BEGIN Records supplied

L484_022835, L484_000129, L484_010622, L484_005906, L484_005617, L484_013584, L484_011309, L484_011437, L484_026075, L484_022822, L484_009997, L484_012586, L484_025134, L484_008766, L484_007892, L484_005177, L484_017296, L484_017881, L484_007231, L484_022542, L484_019083, L484_014906, L484_028046, L484_016046, L484_018630,
L484_013803, L484_008671, L484_021520, L484_009353, L484_002391, Autophagy-related, L484_000889, L484_003083, L484_028062, L484_014177, L484_005236, L484_009348, L484_000907, L484_008180, L484_016044, L484_001160, L484_000913, L484_010379, L484_003664, L484_018244, L484_026649, L484_001149, L484_003973, L484_024841, L484_021903,
L484_025072, L484_016613, L484_016161, L484_025048, L484_005718, L484_000819, L484_003238, L484_005532, L484_019304, L484_028018, L484_005317, L484_025475, L484_018219, L484_007288, L484_018224, L484_026054, L484_021641, L484_005705, L484_024688, L484_004437, L484_016496, L484_007004, L484_017810, L484_007387, L484_010493,
L484_016364, L484_012738, L484_024732, L484_001235, L484_015510, L484_006299, L484_003662, L484_027713, L484_022943, L484_019062, L484_012807, L484_003771, L484_014309, L484_002318, L484_024970, L484_019346, L484_014412, L484_014941, L484_020761, L484_022711, L484_010226, L484_022352, L484_005587, L484_012594, L484_025037,
L484_002356, L484_002333, L484_024590, L484_014321, L484_013508, L484_010060, L484_025506, L484_005996, L484_007284, L484_014008, L484_006622, L484_025662, L484_021279, L484_011407, L484_014322, L484_022370, L484_023140, L484_007624, L484_002435, L484_027560, L484_014235, L484_014077, L484_013728, L484_016466, L484_021046,
L484_018915, L484_023258, L484_008608, L484_026102, L484_020732, L484_012008, L484_023123, L484_005942, L484_014034, L484_027813, L484_027683, L484_017914, L484_025343, L484_008495, L484_022527, Putative, L484_016306, L484_008051, L484_002881, L484_014770, L484_019579, L484_016945, L484_005217, L484_014913, L484_013158,
L484_001007, L484_008571, L484_018285, L484_004790, L484_023538, L484_020204, L484_018039, L484_011571, L484_001514, L484_012696, L484_024475, L484_019350, L484_009325, L484_019431, L484_010219, L484_008184, L484_005203, L484_018009, L484_004844, L484_018272, L484_015886, L484_010186, L484_005092, L484_020912, L484_027139,
L484_014696, L484_025353, L484_001734, L484_005635, L484_011158, L484_016335, L484_007815, L484_008337, L484_015690, L484_011496, L484_006251, L484_007210, L484_005888, L484_018411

END Records supplied

Exercise prompt :: Nothing should be dropped or changed, so repeat all of the entries exactly.

Response to the task ::
L484_022835, L484_000129, L484_010622, L484_005906, L484_005617, L484_013584, L484_011309, L484_011437, L484_026075, L484_022822, L484_009997, L484_012586, L484_025134, L484_008766, L484_007892, L484_005177, L484_017296, L484_017881, L484_007231, L484_022542, L484_019083, L484_014906, L484_028046, L484_016046, L484_018630,
L484_013803, L484_008671, L484_021520, L484_009353, L484_002391, Autophagy-related, L484_000889, L484_003083, L484_028062, L484_014177, L484_005236, L484_009348, L484_000907, L484_008180, L484_016044, L484_001160, L484_000913, L484_010379, L484_003664, L484_018244, L484_026649, L484_001149, L484_003973, L484_024841, L484_021903,
L484_025072, L484_016613, L484_016161, L484_025048, L484_005718, L484_000819, L484_003238, L484_005532, L484_019304, L484_028018, L484_005317, L484_025475, L484_018219, L484_007288, L484_018224, L484_026054, L484_021641, L484_005705, L484_024688, L484_004437, L484_016496, L484_007004, L484_017810, L484_007387, L484_010493,
L484_016364, L484_012738, L484_024732, L484_001235, L484_015510, L484_006299, L484_003662, L484_027713, L484_022943, L484_019062, L484_012807, L484_003771, L484_014309, L484_002318, L484_024970, L484_019346, L484_014412, L484_014941, L484_020761, L484_022711, L484_010226, L484_022352, L484_005587, L484_012594, L484_025037,
L484_002356, L484_002333, L484_024590, L484_014321, L484_013508, L484_010060, L484_025506, L484_005996, L484_007284, L484_014008, L484_006622, L484_025662, L484_021279, L484_011407, L484_014322, L484_022370, L484_023140, L484_007624, L484_002435, L484_027560, L484_014235, L484_014077, L484_013728, L484_016466, L484_021046,
L484_018915, L484_023258, L484_008608, L484_026102, L484_020732, L484_012008, L484_023123, L484_005942, L484_014034, L484_027813, L484_027683, L484_017914, L484_025343, L484_008495, L484_022527, Putative, L484_016306, L484_008051, L484_002881, L484_014770, L484_019579, L484_016945, L484_005217, L484_014913, L484_013158,
L484_001007, L484_008571, L484_018285, L484_004790, L484_023538, L484_020204, L484_018039, L484_011571, L484_001514, L484_012696, L484_024475, L484_019350, L484_009325, L484_019431, L484_010219, L484_008184, L484_005203, L484_018009, L484_004844, L484_018272, L484_015886, L484_010186, L484_005092, L484_020912, L484_027139,
L484_014696, L484_025353, L484_001734, L484_005635, L484_011158, L484_016335, L484_007815, L484_008337, L484_015690, L484_011496, L484_006251, L484_007210, L484_005888, L484_018411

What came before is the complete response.